[SUPPLIED DATA Boundary: Start]
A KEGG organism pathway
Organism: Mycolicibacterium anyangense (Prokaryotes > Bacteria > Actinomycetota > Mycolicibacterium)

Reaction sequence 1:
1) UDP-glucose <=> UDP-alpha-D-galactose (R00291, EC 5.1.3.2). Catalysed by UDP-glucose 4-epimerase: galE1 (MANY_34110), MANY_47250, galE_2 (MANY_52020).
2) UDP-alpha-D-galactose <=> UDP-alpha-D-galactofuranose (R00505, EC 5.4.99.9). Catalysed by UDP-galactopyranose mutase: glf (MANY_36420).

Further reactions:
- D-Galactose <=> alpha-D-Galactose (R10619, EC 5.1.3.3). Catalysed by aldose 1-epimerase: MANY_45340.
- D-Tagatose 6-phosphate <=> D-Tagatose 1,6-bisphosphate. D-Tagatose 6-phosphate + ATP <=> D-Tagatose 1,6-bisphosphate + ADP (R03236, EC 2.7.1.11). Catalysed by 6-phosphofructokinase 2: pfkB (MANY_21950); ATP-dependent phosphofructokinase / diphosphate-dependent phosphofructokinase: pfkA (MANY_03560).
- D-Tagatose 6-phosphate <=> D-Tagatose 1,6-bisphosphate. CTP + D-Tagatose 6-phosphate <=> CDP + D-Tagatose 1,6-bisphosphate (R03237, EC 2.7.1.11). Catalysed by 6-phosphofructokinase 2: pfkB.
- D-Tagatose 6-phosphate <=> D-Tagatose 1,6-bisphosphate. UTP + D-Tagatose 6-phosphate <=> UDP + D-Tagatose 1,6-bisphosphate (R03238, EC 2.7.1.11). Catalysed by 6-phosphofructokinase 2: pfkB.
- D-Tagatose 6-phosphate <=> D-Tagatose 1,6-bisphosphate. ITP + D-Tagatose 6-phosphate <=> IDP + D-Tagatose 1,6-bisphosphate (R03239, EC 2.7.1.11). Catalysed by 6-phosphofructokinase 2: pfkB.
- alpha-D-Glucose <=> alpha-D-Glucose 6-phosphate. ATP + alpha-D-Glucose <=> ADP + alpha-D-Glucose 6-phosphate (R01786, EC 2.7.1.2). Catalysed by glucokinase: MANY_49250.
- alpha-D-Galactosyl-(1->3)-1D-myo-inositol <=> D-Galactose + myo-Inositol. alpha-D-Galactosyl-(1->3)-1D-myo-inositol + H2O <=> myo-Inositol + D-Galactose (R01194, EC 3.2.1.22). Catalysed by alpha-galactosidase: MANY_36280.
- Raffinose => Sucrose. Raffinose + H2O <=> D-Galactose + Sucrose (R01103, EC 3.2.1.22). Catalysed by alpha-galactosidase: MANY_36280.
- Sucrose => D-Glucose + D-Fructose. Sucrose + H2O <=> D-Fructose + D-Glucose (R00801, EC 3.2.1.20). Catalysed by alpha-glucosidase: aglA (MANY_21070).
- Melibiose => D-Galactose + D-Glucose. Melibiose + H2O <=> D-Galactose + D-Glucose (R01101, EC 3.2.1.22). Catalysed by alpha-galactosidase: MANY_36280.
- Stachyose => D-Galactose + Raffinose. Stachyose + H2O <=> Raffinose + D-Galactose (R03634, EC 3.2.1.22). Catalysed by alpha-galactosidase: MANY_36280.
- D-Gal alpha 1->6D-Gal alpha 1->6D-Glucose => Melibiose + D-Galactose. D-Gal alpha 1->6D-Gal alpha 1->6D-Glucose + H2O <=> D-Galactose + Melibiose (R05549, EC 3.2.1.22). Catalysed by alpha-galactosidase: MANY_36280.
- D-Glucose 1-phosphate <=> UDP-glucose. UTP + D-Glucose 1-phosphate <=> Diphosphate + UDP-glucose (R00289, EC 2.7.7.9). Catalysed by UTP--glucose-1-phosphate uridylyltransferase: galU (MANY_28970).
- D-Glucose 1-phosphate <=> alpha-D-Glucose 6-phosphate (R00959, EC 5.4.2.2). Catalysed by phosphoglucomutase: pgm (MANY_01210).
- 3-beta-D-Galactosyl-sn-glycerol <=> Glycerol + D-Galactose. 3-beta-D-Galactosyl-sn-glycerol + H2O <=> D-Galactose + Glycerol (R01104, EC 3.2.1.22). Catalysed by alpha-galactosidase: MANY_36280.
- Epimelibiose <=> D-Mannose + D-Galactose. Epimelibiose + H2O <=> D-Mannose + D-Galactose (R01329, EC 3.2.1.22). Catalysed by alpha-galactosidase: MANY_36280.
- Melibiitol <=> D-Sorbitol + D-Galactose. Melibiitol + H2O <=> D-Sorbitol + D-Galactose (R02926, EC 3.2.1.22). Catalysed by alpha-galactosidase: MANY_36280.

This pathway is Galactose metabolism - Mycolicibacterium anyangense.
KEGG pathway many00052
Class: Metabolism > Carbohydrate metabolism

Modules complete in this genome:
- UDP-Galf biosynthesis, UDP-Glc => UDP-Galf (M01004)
[SUPPLIED DATA Boundary: End]
### TASK DETAILS
Copy every line of the data above, beginning with the first and ending with the line that contains "1) UDP-glucose <=>", and give nothing more.

### TASK ANSWER
A KEGG organism pathway
Organism: Mycolicibacterium anyangense (Prokaryotes > Bacteria > Actinomycetota > Mycolicibacterium)

Reaction sequence 1:
1) UDP-glucose <=> UDP-alpha-D-galactose (R00291, EC 5.1.3.2). Catalysed by UDP-glucose 4-epimerase: galE1 (MANY_34110), MANY_47250, galE_2 (MANY_52020).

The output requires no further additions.